__RECORDS SHOWN__.
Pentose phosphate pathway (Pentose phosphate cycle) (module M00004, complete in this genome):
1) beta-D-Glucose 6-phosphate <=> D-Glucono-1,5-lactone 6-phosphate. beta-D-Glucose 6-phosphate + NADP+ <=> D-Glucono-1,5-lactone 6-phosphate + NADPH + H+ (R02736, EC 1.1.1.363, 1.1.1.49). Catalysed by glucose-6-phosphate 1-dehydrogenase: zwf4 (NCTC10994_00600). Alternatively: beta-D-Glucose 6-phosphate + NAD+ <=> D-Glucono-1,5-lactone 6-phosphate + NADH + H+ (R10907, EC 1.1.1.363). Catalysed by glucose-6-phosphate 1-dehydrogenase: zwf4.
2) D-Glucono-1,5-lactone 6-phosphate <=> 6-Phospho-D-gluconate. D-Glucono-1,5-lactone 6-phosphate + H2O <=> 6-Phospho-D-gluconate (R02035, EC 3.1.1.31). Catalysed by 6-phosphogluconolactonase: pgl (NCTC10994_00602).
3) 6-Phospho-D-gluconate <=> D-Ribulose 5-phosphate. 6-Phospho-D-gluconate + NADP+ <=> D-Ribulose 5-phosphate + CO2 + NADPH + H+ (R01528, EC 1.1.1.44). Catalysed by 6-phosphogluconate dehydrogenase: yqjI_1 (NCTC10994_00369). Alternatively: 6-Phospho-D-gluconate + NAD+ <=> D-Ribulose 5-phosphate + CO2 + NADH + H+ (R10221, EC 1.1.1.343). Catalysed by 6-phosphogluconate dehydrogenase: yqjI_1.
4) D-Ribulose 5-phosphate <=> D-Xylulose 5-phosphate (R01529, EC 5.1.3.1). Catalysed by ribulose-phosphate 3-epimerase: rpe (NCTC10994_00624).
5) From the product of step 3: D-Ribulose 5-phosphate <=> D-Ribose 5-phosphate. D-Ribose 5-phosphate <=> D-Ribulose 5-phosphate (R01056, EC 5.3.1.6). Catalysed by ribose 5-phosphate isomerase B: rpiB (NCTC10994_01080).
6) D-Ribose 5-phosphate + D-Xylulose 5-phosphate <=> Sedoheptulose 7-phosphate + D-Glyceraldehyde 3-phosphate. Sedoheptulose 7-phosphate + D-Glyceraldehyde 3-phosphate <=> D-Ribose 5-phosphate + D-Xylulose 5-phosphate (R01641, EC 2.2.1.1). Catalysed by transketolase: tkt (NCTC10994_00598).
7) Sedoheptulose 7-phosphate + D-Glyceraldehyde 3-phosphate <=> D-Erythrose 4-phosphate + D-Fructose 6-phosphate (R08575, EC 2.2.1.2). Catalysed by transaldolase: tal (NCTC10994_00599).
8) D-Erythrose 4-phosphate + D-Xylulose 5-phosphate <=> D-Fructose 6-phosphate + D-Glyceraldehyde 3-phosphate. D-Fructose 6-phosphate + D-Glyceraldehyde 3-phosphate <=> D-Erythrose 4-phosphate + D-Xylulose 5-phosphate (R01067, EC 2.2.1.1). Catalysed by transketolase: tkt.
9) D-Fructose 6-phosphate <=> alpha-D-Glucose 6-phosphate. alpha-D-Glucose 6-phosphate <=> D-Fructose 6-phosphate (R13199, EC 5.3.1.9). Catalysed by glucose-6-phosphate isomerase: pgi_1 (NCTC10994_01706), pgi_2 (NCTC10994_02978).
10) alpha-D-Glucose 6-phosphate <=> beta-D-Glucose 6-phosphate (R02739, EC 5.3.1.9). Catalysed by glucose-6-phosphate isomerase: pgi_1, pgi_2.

* * *

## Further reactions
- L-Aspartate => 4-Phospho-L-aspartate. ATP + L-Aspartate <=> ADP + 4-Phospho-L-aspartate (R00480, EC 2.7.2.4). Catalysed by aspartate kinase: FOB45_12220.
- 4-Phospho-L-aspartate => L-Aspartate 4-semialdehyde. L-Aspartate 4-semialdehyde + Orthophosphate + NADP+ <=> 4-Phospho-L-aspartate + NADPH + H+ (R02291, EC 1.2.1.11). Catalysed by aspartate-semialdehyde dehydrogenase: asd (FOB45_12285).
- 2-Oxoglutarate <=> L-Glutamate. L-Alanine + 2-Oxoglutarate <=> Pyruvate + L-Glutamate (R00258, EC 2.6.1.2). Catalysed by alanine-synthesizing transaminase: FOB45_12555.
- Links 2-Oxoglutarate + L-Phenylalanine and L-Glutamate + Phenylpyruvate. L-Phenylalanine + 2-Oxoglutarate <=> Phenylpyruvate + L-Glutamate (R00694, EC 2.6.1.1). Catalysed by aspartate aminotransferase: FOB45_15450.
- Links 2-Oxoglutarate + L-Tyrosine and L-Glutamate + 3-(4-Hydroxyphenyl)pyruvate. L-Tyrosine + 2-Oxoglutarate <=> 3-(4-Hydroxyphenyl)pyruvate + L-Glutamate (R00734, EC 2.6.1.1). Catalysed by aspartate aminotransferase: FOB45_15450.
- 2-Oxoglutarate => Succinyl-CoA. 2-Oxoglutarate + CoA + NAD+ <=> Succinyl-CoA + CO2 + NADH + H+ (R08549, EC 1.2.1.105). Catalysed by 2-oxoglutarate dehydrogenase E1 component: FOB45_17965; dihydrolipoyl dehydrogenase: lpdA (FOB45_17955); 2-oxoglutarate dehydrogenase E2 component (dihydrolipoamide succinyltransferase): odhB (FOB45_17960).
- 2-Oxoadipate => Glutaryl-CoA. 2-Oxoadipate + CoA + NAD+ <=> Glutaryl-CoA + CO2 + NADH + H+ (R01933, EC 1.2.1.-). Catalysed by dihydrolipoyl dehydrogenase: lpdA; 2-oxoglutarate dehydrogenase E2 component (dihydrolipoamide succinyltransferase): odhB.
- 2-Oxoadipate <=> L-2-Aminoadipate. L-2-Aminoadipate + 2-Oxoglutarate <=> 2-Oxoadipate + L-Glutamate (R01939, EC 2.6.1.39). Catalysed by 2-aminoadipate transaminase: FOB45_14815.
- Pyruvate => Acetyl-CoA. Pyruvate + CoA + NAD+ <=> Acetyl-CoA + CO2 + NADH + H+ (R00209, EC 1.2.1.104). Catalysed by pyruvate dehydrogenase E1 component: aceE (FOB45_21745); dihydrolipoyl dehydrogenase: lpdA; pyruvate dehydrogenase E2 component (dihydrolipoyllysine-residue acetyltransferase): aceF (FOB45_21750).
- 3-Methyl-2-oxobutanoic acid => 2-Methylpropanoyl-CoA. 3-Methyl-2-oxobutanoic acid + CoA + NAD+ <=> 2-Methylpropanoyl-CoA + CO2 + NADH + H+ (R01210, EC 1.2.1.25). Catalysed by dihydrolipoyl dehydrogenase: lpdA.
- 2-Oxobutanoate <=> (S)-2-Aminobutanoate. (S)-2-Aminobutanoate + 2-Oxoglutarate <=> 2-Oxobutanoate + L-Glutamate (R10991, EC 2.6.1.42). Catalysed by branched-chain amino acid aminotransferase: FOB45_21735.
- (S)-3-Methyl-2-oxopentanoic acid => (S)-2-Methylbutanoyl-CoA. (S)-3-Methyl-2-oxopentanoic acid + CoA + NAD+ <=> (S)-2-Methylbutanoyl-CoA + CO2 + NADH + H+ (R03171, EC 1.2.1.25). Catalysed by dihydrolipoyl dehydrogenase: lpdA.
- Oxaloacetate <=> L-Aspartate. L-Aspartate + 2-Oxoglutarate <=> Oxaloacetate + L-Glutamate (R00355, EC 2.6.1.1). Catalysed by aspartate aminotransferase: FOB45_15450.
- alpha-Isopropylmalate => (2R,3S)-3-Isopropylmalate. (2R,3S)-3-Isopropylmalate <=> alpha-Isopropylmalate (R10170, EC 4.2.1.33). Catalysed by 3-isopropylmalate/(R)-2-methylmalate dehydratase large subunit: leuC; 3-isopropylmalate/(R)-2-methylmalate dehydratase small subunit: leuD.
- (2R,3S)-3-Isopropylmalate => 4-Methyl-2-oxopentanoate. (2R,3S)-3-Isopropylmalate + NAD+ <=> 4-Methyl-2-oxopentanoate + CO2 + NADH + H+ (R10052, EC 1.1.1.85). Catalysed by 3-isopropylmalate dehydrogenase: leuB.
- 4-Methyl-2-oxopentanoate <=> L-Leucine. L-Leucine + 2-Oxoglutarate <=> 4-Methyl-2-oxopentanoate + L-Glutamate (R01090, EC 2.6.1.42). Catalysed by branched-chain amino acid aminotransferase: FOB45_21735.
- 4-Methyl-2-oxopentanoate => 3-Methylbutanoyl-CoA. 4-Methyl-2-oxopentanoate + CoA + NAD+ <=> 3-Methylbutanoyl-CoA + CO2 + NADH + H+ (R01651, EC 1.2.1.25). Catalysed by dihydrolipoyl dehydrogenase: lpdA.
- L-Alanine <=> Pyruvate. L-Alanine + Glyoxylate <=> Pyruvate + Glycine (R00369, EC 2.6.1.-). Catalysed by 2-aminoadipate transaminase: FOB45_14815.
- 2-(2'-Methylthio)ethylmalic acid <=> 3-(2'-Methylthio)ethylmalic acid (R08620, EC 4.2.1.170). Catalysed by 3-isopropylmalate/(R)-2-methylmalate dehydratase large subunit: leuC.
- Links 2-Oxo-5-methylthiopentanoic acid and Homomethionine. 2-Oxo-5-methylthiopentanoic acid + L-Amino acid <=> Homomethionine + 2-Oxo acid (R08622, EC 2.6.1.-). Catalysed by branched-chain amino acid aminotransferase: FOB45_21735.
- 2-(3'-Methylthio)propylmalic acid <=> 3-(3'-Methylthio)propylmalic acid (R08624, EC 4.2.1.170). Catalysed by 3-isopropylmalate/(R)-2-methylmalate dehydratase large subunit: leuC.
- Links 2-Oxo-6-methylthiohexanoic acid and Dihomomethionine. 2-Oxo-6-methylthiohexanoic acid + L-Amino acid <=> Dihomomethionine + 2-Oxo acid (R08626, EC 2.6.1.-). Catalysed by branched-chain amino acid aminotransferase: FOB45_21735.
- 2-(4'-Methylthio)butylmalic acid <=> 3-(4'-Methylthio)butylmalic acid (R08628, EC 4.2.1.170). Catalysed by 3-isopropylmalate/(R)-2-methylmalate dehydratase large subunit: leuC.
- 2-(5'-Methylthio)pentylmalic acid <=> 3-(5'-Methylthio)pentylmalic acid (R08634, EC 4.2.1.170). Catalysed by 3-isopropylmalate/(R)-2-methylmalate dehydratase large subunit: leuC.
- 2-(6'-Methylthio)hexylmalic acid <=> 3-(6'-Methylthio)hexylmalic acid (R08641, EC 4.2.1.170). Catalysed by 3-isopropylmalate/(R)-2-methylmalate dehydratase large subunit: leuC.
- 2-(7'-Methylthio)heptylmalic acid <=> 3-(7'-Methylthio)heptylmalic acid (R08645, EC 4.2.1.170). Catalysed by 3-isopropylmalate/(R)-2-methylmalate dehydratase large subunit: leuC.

__REQUIRED ACTION__.
The answer must be a single number: how many lines in the records above contain the word "transaminase".

__OUTPUT BELOW__.
3